# Source data
Pathway: L-isoleucine biosynthesis
Organism: Picosynechococcus sp. (strain ATCC 27264 / PCC 7002 / PR-6) (Agmenellum quadruplicatum)

Class: Amino-acid biosynthesis

Sub-pathway: L-isoleucine from 2-oxobutanoate
Step 2 of 4: Ketol-acid reductoisomerase (NADP(+)), gene ilvC (SYNPCC7002_A1278), UniProt B1XL20, EC 1.1.1.86
  (2R)-2,3-dihydroxy-3-methylbutanoate + NADP(+) = (2S)-2-acetolactate + NADPH + H(+) [RHEA:22068]
  (2R,3R)-2,3-dihydroxy-3-methylpentanoate + NADP(+) = (S)-2-ethyl-2-hydroxy-3-oxobutanoate + NADPH + H(+) [RHEA:13493]
  Cofactors: Mg(2+)
  Function: Involved in the biosynthesis of branched-chain amino acids (BCAA). Catalyzes an alkyl-migration followed by a ketol-acid reduction of (S)-2-acetolactate (S2AL) to yield (R)-2,3-dihydroxy-isovalerate. In the isomerase reaction, S2AL is rearranged via a Mg-dependent methyl migration to produce 3-hydroxy-3-methyl-2-ketobutyrate (HMKB). In the reductase reaction, this 2-ketoacid undergoes a metal-dependent reduction by NADPH to yield (R)-2,3-dihydroxy-isovalerate.
  Evidence for the pathway: by sequence model
L-threonine biosynthesis in Bacillus thuringiensis (strain Al Hakam)

Class: Amino-acid biosynthesis

Sub-pathway: L-threonine from L-aspartate
Step 4 of 5: Homoserine kinase, gene thrB (BALH_1743), UniProt A0RCX4, EC 2.7.1.39
  L-homoserine + ATP = O-phospho-L-homoserine + ADP + H(+) [RHEA:13985]
  Location: Cytoplasm
  Function: Catalyzes the ATP-dependent phosphorylation of L-homoserine to L-homoserine phosphate.
  Evidence for the pathway: by sequence model
Organism: Rhodospirillum centenum (strain ATCC 51521 / SW)

Sub-pathway: L-valine from pyruvate
Step 2 of 4: Ketol-acid reductoisomerase (NADP(+)), gene ilvC (RC1_1973), UniProt B6ITR6, EC 1.1.1.86
  (2R)-2,3-dihydroxy-3-methylbutanoate + NADP(+) = (2S)-2-acetolactate + NADPH + H(+) [RHEA:22068]
  (2R,3R)-2,3-dihydroxy-3-methylpentanoate + NADP(+) = (S)-2-ethyl-2-hydroxy-3-oxobutanoate + NADPH + H(+) [RHEA:13493]
  Cofactors: Mg(2+)
  Evidence for the pathway: by sequence model

Pathway: L-valine biosynthesis (amino-acid biosynthesis) in Rhodospirillum centenum (strain ATCC 51521 / SW).
L-arginine biosynthesis in Salmonella paratyphi A (strain ATCC 9150 / SARB42)

Class: Amino-acid biosynthesis

Regulator: Arginine repressor, gene argR (SPA3227), UniProt Q5PJU3
  Location: Cytoplasm
  Function: Regulates arginine biosynthesis genes.

Sub-pathway: L-ornithine from N(2)-acetyl-L-ornithine (linear)
Step 1 of 1: Acetylornithine deacetylase, gene argE (SPA3958), UniProt Q5PK76, EC 3.5.1.16
  N(2)-acetyl-L-ornithine + H2O = L-ornithine + acetate [RHEA:15941]
  Cofactors: Zn(2+), Co(2+), glutathione
  Location: Cytoplasm
  Function: Catalyzes the hydrolysis of the amide bond of N(2)-acetylated L-amino acids. Cleaves the acetyl group from N-acetyl-L-ornithine to form L-ornithine, an intermediate in L-arginine biosynthesis pathway, and a branchpoint in the synthesis of polyamines.
  Evidence for the pathway: by sequence model

Sub-pathway: L-arginine from L-ornithine and carbamoyl phosphate
Step 3 of 3: Argininosuccinate lyase, gene argH (SPA3961), UniProt Q5PK73, EC 4.3.2.1
  2-(N(omega)-L-arginino)succinate = fumarate + L-arginine [RHEA:24020]
  Location: Cytoplasm
  Evidence for the pathway: by sequence model

Sub-pathway: N(2)-acetyl-L-ornithine from L-glutamate
Step 2 of 4: Acetylglutamate kinase, gene argB (SPA3960), UniProt Q5PK74, EC 2.7.2.8
  N-acetyl-L-glutamate + ATP = N-acetyl-L-glutamyl 5-phosphate + ADP [RHEA:14629]
  Location: Cytoplasm
  Evidence for the pathway: by sequence model
Step 3 of 4: N-acetyl-gamma-glutamyl-phosphate reductase, gene argC (SPA3959), UniProt Q5PK75, EC 1.2.1.38
  N-acetyl-L-glutamate 5-semialdehyde + phosphate + NADP(+) = N-acetyl-L-glutamyl 5-phosphate + NADPH + H(+) [RHEA:21588]
  Location: Cytoplasm
  Evidence for the pathway: by sequence model
Pathway: glycine biosynthesis
Organism: Shewanella denitrificans (strain OS217 / ATCC BAA-1090 / DSM 15013)

Class: Amino-acid biosynthesis

Sub-pathway: glycine from L-serine
Step 1 of 1: Serine hydroxymethyltransferase, gene glyA (Sden_1142), UniProt Q12Q48, EC 2.1.2.1
  (6R)-5,10-methylene-5,6,7,8-tetrahydrofolate + glycine + H2O = (6S)-5,6,7,8-tetrahydrofolate + L-serine [RHEA:15481]
  Cofactors: pyridoxal 5'-phosphate
  Location: Cytoplasm
  Function: Catalyzes the reversible interconversion of serine and glycine with tetrahydrofolate (THF) serving as the one-carbon carrier. This reaction serves as the major source of one-carbon groups required for the biosynthesis of purines, thymidylate, methionine, and other important biomolecules. Also exhibits THF-independent aldolase activity toward beta-hydroxyamino acids, producing glycine and aldehydes, via a retro-aldol mechanism.
  Evidence for the pathway: by sequence model
Pathway: L-methionine biosynthesis via salvage pathway
Organism: Vibrio cholerae serotype O1 (strain ATCC 39315 / El Tor Inaba N16961)

Class: Amino-acid biosynthesis

Sub-pathway: S-methyl-5-thio-alpha-D-ribose 1-phosphate from S-methyl-5'-thioadenosine (hydrolase route)
Step 1 of 2: 5'-methylthioadenosine/S-adenosylhomocysteine nucleosidase, gene mtnN (VC_2379), UniProt Q9KPI8, EC 3.2.2.9
  S-adenosyl-L-homocysteine + H2O = S-(5-deoxy-D-ribos-5-yl)-L-homocysteine + adenine [RHEA:17805]
  S-methyl-5'-thioadenosine + H2O = 5-(methylsulfanyl)-D-ribose + adenine [RHEA:13617]
  5'-deoxyadenosine + H2O => 5-deoxy-D-ribose + adenine [RHEA:29859]
  Function: Catalyzes the irreversible cleavage of the glycosidic bond in both 5'-methylthioadenosine (MTA) and S-adenosylhomocysteine (SAH/AdoHcy) to adenine and the corresponding thioribose, 5'-methylthioribose and S-ribosylhomocysteine, respectively. Also cleaves 5'-deoxyadenosine, a toxic by-product of radical S-adenosylmethionine (SAM) enzymes, into 5-deoxyribose and adenine.
  Evidence for the pathway: by sequence model
L-arginine biosynthesis in Physcomitrium patens (Spreading-leaved earth moss) (Physcomitrella patens)

Class: Amino-acid biosynthesis

Sub-pathway: L-ornithine and N-acetyl-L-glutamate from L-glutamate and N(2)-acetyl-L-ornithine (cyclic)
Step 1 of 1: Arginine biosynthesis bifunctional protein ArgJ, chloroplastic, gene PHYPADRAFT_213576, UniProt A9SLE5, EC 2.3.1.35, 2.3.1.1
  N(2)-acetyl-L-ornithine + L-glutamate = N-acetyl-L-glutamate + L-ornithine [RHEA:15349]
  L-glutamate + acetyl-CoA = N-acetyl-L-glutamate + CoA + H(+) [RHEA:24292]
  Location: Plastid, chloroplast
  Function: Catalyzes two activities which are involved in the cyclic version of arginine biosynthesis: the synthesis of acetylglutamate from glutamate and acetyl-CoA, and of ornithine by transacetylation between acetylornithine and glutamate.
  Evidence for the pathway: by sequence model

Sub-pathway: N(2)-acetyl-L-ornithine from L-glutamate
Step 1 of 4: Arginine biosynthesis bifunctional protein ArgJ, chloroplastic, gene PHYPADRAFT_213576, UniProt A9SLE5, EC 2.3.1.35, 2.3.1.1
  N(2)-acetyl-L-ornithine + L-glutamate = N-acetyl-L-glutamate + L-ornithine [RHEA:15349]
  L-glutamate + acetyl-CoA = N-acetyl-L-glutamate + CoA + H(+) [RHEA:24292]
  Location: Plastid, chloroplast
  Function: Catalyzes two activities which are involved in the cyclic version of arginine biosynthesis: the synthesis of acetylglutamate from glutamate and acetyl-CoA, and of ornithine by transacetylation between acetylornithine and glutamate.
  Evidence for the pathway: by sequence model
Organism: Xanthomonas campestris pv. campestris (strain 8004)

Sub-pathway: L-glutamate 5-semialdehyde from L-glutamate
Step 1 of 2: Glutamate 5-kinase, gene proB (XC_1879), UniProt Q4UVI1, EC 2.7.2.11
  L-glutamate + ATP = L-glutamyl 5-phosphate + ADP [RHEA:14877]
  Location: Cytoplasm
  Evidence for the pathway: by sequence model
Step 2 of 2: Gamma-glutamyl phosphate reductase, gene proA (XC_1880), UniProt Q4UVI0, EC 1.2.1.41
  L-glutamate 5-semialdehyde + phosphate + NADP(+) = L-glutamyl 5-phosphate + NADPH + H(+) [RHEA:19541]
  Location: Cytoplasm
  Evidence for the pathway: by sequence model

Pathway: L-proline biosynthesis (amino-acid biosynthesis) in Xanthomonas campestris pv. campestris (strain 8004).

# Task instructions
Transcribe the lines above between the line holding "Step 3 of 3: Argininosuccinate" and the line holding "Pathway: glycine biosynthesis", inclusive, exactly as they stand and with nothing added.

# Reply
Step 3 of 3: Argininosuccinate lyase, gene argH (SPA3961), UniProt Q5PK73, EC 4.3.2.1
  2-(N(omega)-L-arginino)succinate = fumarate + L-arginine [RHEA:24020]
  Location: Cytoplasm
  Evidence for the pathway: by sequence model

Sub-pathway: N(2)-acetyl-L-ornithine from L-glutamate
Step 2 of 4: Acetylglutamate kinase, gene argB (SPA3960), UniProt Q5PK74, EC 2.7.2.8
  N-acetyl-L-glutamate + ATP = N-acetyl-L-glutamyl 5-phosphate + ADP [RHEA:14629]
  Location: Cytoplasm
  Evidence for the pathway: by sequence model
Step 3 of 4: N-acetyl-gamma-glutamyl-phosphate reductase, gene argC (SPA3959), UniProt Q5PK75, EC 1.2.1.38
  N-acetyl-L-glutamate 5-semialdehyde + phosphate + NADP(+) = N-acetyl-L-glutamyl 5-phosphate + NADPH + H(+) [RHEA:21588]
  Location: Cytoplasm
  Evidence for the pathway: by sequence model
Pathway: glycine biosynthesis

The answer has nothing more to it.